Drug metabolism in Salmonella enterica subsp enterica serovar Enteritidis str 485549 17
Subsystem of AGORA2 Salmonella enterica subsp enterica serovar Enteritidis str 485549 17, a genome-scale metabolic model of Salmonella enterica subsp enterica serovar Enteritidis str 485549 17, version 2.01. It holds 11 reactions and 2 genes.

- 5-Aminosalicylic Acid (Mesalamine) + Acetyl-CoA -> N-Acetyl-5-Aminosalicylic Acid + CoA in the cytosol. 5-aminosalicylic acid acetylation, encoded by 910413.3.2336_48.peg.
- Chloramphenicol [periplasm] + H+ [cytosol] + NADPH [cytosol] <-> H2O [cytosol] + NADP+ [cytosol] + Nitrosochloramphenicol [periplasm]. Chloramphenicol Microbiota nitroreduction, periplasmatic, no gene assigned.
- 4 H+ [cytosol] + 0.5 O2 [cytosol] + Ubiquinol-8 [cytosol] -> H2O [cytosol] + 4 H+ [periplasm] + Ubiquinone-8 [cytosol]. Cytochrome Cbb3 oxidase (Ubiquinol), periplasmatic, no gene assigned.
- Clonazepam [periplasm] + 3 H+ [cytosol] + 3 NADPH [cytosol] <-> 7-Aminoclonazepam [periplasm] + 2 H2O [cytosol] + 3 NADP+ [cytosol]. Clonazepam Microbiota nitroreduction, periplasmatic, no gene assigned.
- 5-Fluorocytosine + H2O + H+ -> 5-Fluorouracil + Ammonium in the cytosol. Cytosine Deaminase (5-Fluorocytosine), encoded by 910413.3.622.peg.
- ATP [cytosol] + H2O [cytosol] + potassium [periplasm] -> ADP [cytosol] + H+ [periplasm] + potassium [cytosol] + phosphate [cytosol]. H+/K+ Gastric/Non-Gastric P-ATPase And ABC ATPase, periplasmatic (EC 3.6.3.10, 3.6.3.12), no gene assigned.
- Acetyl-CoA + Isoniazid <-> N-Acetylisoniazid + CoA in the cytosol. 5-aminosalicylic acid acetylation, encoded by 910413.3.2336_48.peg.
- 3 H+ [periplasm] + 3 NADPH [cytosol] + Nitrazepam, Benzalin, Neozepam [periplasm] <-> 7-Amino Nitrozepam [periplasm] + 2 H2O [periplasm] + 3 NADP+ [cytosol]. Nitrazepam Microbiota nitroreduction, periplasmatic, no gene assigned.
- 2-Demethylmenaquinol 8 [cytosol] + selenate [periplasm] -> 2-Demethylmenaquinone 8 [cytosol] + H2O [periplasm] + selenite [periplasm]. Selenate reductase (2-demethylmenaquinone), periplasmatic, no gene assigned.
- Menaquinol 8 [cytosol] + selenate [periplasm] -> H2O [periplasm] + Menaquinone 8 [cytosol] + selenite [periplasm]. Selenate reductase (Menaquinol), periplasmatic, no gene assigned.
- 2 H+ [periplasm] + NADH [cytosol] + NADP+ [cytosol] -> 2 H+ [cytosol] + NAD+ [cytosol] + NADPH [cytosol]. NAD(P) transhydrogenase, periplasmatic (EC 1.6.1.1), no gene assigned.
- Decanoyl-ACP (n-C10:0ACP) + H+ + Malonyl-[acyl-carrier protein] => 3-Oxododecanoyl-[acyl-carrier protein] + Acyl carrier protein + CO2 in the cytosol. 3-oxoacyl-[acyl-carrier-protein] synthase (n-C12:0) (EC 2.3.1.86), encoded by ALW85_RS08610.
- 3-Oxododecanoyl-[acyl-carrier protein] + H+ + NADPH <=> (R)-3-Hydroxydodecanoyl-[acyl-carrier protein] + NADP+ in the cytosol. 3-oxoacyl-[acyl-carrier-protein] reductase (n-C12:0) (EC 1.1.1.100, 2.3.1.-, 2.3.1.85), encoded by ALW85_RS08600.
- (R)-3-Hydroxydodecanoyl-[acyl-carrier protein] => H2O + Trans-Dodec-2-enoyl-[acyl-carrier protein] in the cytosol. 3-hydroxyacyl-[acyl-carrier-protein] dehydratase (n-C12:0) (EC 2.3.1.-, 2.3.1.85, 2.3.1.86), encoded by ALW85_RS08890.
- H+ + NADH + Trans-Dodec-2-enoyl-[acyl-carrier protein] => Dodecanoyl-ACP (n-C12:0ACP) + NAD+ in the cytosol. Enoyl-[acyl-carrier-protein] reductase (NADH) (n-C12:0) (EC 2.3.1.-), encoded by ALW85_RS11515.
- Dodecanoyl-ACP (n-C12:0ACP) + H+ + Malonyl-[acyl-carrier protein] => 3-Oxotetradecanoyl-[acyl-carrier protein] + Acyl carrier protein + CO2 in the cytosol. 3-oxoacyl-[acyl-carrier-protein] synthase (n-C14:0) (EC 2.3.1.86), encoded by ALW85_RS08610.
- 3-Oxotetradecanoyl-[acyl-carrier protein] + H+ + NADPH <=> (R)-3-Hydroxytetradecanoyl-[acyl-carrier protein] + NADP+ in the cytosol. 3-oxoacyl-[acyl-carrier-protein] reductase (n-C14:0) (EC 1.1.1.100, 2.3.1.-, 2.3.1.85), encoded by ALW85_RS08600.
- (R)-3-Hydroxytetradecanoyl-[acyl-carrier protein] => H2O + Trans-Tetradec-2-enoyl-[acyl-carrier protein] in the cytosol. 3-hydroxyacyl-[acyl-carrier-protein] dehydratase (n-C14:0) (EC 2.3.1.-, 2.3.1.85, 2.3.1.86), encoded by ALW85_RS08890.
- H+ + NADH + Trans-Tetradec-2-enoyl-[acyl-carrier protein] => Myristoyl-ACP (n-C14:0ACP) + NAD+ in the cytosol. Enoyl-[acyl-carrier-protein] reductase (NADH) (n-C14:0) (EC 2.3.1.-), encoded by ALW85_RS11515.
- H+ + Malonyl-[acyl-carrier protein] + Myristoyl-ACP (n-C14:0ACP) => 3-Oxohexadecanoyl-[acyl-carrier protein] + Acyl carrier protein + CO2 in the cytosol. 3-oxoacyl-[acyl-carrier-protein] synthase (n-C16:0) (EC 2.3.1.86), encoded by ALW85_RS08610.
- 3-Oxohexadecanoyl-[acyl-carrier protein] + H+ + NADPH <=> R-3-hydroxypalmitoyl-[acyl-carrier protein] + NADP+ in the cytosol. 3-oxoacyl-[acyl-carrier-protein] reductase (n-C16:0) (EC 1.1.1.100, 2.3.1.-, 2.3.1.85), encoded by ALW85_RS08600.
- R-3-hydroxypalmitoyl-[acyl-carrier protein] => H2O + Trans-Hexadec-2-enoyl-[acyl-carrier protein] in the cytosol. 3-hydroxyacyl-[acyl-carrier-protein] dehydratase (n-C16:0) (EC 2.3.1.-, 2.3.1.85, 2.3.1.86), encoded by ALW85_RS08890.
- H+ + NADH + Trans-Hexadec-2-enoyl-[acyl-carrier protein] => NAD+ + Palmitoyl-ACP (n-C16:0ACP) in the cytosol. Enoyl-[acyl-carrier-protein] reductase (NADH) (n-C16:0) (EC 1.3.1.9), encoded by ALW85_RS11515.
- H+ + Malonyl-[acyl-carrier protein] + Palmitoyl-ACP (n-C16:0ACP) => 3-Oxooctadecanoyl-[acyl-carrier protein] + Acyl carrier protein + CO2 in the cytosol. 3-oxoacyl-[acyl-carrier-protein] synthase (n-C18:0) (EC 2.3.1.41), encoded by ALW85_RS08610.
- 3-Oxooctadecanoyl-[acyl-carrier protein] + H+ + NADPH <=> (R)-3-Hydroxyoctadecanoyl-[acyl-carrier protein] + NADP+ in the cytosol. 3-oxoacyl-[acyl-carrier-protein] reductase (n-C18:0) (EC 1.1.1.100), encoded by ALW85_RS08600.
- (R)-3-Hydroxyoctadecanoyl-[acyl-carrier protein] => H2O + Trans-octadec-2-enoyl-[acyl-carrier protein] in the cytosol. 3-hydroxyacyl-[acyl-carrier-protein] dehydratase (n-C18:0) (EC 2.3.1.-, 4.2.1.-, 4.2.1.61), encoded by ALW85_RS08890.
- H+ + NADH + Trans-octadec-2-enoyl-[acyl-carrier protein] => NAD+ + Octadecanoyl-ACP (n-C18:0ACP) in the cytosol. Enoyl-[acyl-carrier-protein] reductase (NADH) (n-C18:0) (EC 1.3.1.9), encoded by ALW85_RS11515.
- H+ + NADPH + Trans-octadec-2-enoyl-[acyl-carrier protein] => NADP+ + Octadecanoyl-ACP (n-C18:0ACP) in the cytosol. Enoyl-[acyl-carrier-protein] reductase (NADPH) (n-C18:0) (EC 1.3.1.10), encoded by ALW85_RS11515.
- Acyl carrier protein + ATP + Tetradecanoate (n-C14:0) => AMP + Myristoyl-ACP (n-C14:0ACP) + Diphosphate in the cytosol. Acyl-[acyl-carrier-protein] synthetase (n-C14:0) (EC 6.2.1.20), encoded by ALW85_RS12630.
- Acyl carrier protein + ATP + Tetradecenoate (n-C14:1) => AMP + Diphosphate + Cis-tetradec-7-enoyl-[acyl-carrier protein] (n-C14:1) in the cytosol. Acyl-[acyl-carrier-protein] synthetase  (n-C14:1) (EC 6.2.1.20), encoded by ALW85_RS12630.
- H+ + Malonyl-[acyl-carrier protein] + Cis-tetradec-7-enoyl-[acyl-carrier protein] (n-C14:1) => 3-oxo-cis-palm-9-eoyl-[acyl-carrier protein] + Acyl carrier protein + CO2 in the cytosol. 3-oxoacyl-[acyl-carrier-protein] synthase (n-C16:1) (EC 2.3.1.41), encoded by ALW85_RS08610.
- 3-oxo-cis-palm-9-eoyl-[acyl-carrier protein] + H+ + NADPH => (R)-3-hydroxy-cis-palm-9-eoyl-[acyl-carrier protein] + NADP+ in the cytosol. 3-oxoacyl-[acyl-carrier-protein] reductase (n-C16:1) (EC 1.1.1.100), encoded by ALW85_RS08600.
- (R)-3-hydroxy-cis-palm-9-eoyl-[acyl-carrier protein] => H2O + Trans-3-cis-9-palmitoleoyl-[acyl-carrier protein] in the cytosol. 3-hydroxyacyl-[acyl-carrier-protein] dehydratase (n-C16:1) (EC 4.2.1.61), encoded by ALW85_RS08890.
- H+ + NADH + Trans-3-cis-9-palmitoleoyl-[acyl-carrier protein] => Cis-hexadec-9-enoyl-[acyl-carrier protein] (n-C16:1) + NAD+ in the cytosol. Enoyl-[acyl-carrier-protein] reductase (NADH) (n-C16:1) (EC 1.3.1.9), encoded by ALW85_RS11515.
- H+ + Cis-hexadec-9-enoyl-[acyl-carrier protein] (n-C16:1) + Malonyl-[acyl-carrier protein] => 3-oxo-cis-vacc-11-enoyl-[acyl-carrier protein] + Acyl carrier protein + CO2 in the cytosol. 3-oxoacyl-[acyl-carrier-protein] synthase (n-C18:1) (EC 2.3.1.179), encoded by ALW85_RS08610.
- 3-oxo-cis-vacc-11-enoyl-[acyl-carrier protein] + H+ + NADPH => (R)-3-hydroxy-cis-vacc-11-enoyl-[acyl-carrier protein] + NADP+ in the cytosol. 3-oxoacyl-[acyl-carrier-protein] reductase (n-C18:1) (EC 1.1.1.100), encoded by ALW85_RS08600.
- (R)-3-hydroxy-cis-vacc-11-enoyl-[acyl-carrier protein] => H2O + Trans-3-cis-11-vacceoyl-[acyl-carrier protein] in the cytosol. 3-hydroxyacyl-[acyl-carrier-protein] dehydratase (n-C18:1) (EC 4.2.1.61), encoded by ALW85_RS08890.
- H+ + NADH + Trans-3-cis-11-vacceoyl-[acyl-carrier protein] => NAD+ + Cis-octadec-11-enoyl-[acyl-carrier protein] (n-C18:1) in the cytosol. Enoyl-[acyl-carrier-protein] reductase (NADH) (n-C18:1) (EC 1.3.1.9), encoded by ALW85_RS11515.
- H+ + NADPH + Trans-3-cis-11-vacceoyl-[acyl-carrier protein] => NADP+ + Cis-octadec-11-enoyl-[acyl-carrier protein] (n-C18:1) in the cytosol. Enoyl-[acyl-carrier-protein] reductase (NADPH) (n-C18:1) (EC 1.3.1.10), encoded by ALW85_RS11515.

•••

Could you set down, exactly as written, the lines above between the one holding "- 5-Fluorocytosine +" and the one holding "- ATP [cytosol]", inclusive, and nothing more?

- 5-Fluorocytosine + H2O + H+ -> 5-Fluorouracil + Ammonium in the cytosol. Cytosine Deaminase (5-Fluorocytosine), encoded by 910413.3.622.peg.
- ATP [cytosol] + H2O [cytosol] + potassium [periplasm] -> ADP [cytosol] + H+ [periplasm] + potassium [cytosol] + phosphate [cytosol]. H+/K+ Gastric/Non-Gastric P-ATPase And ABC ATPase, periplasmatic (EC 3.6.3.10, 3.6.3.12), no gene assigned.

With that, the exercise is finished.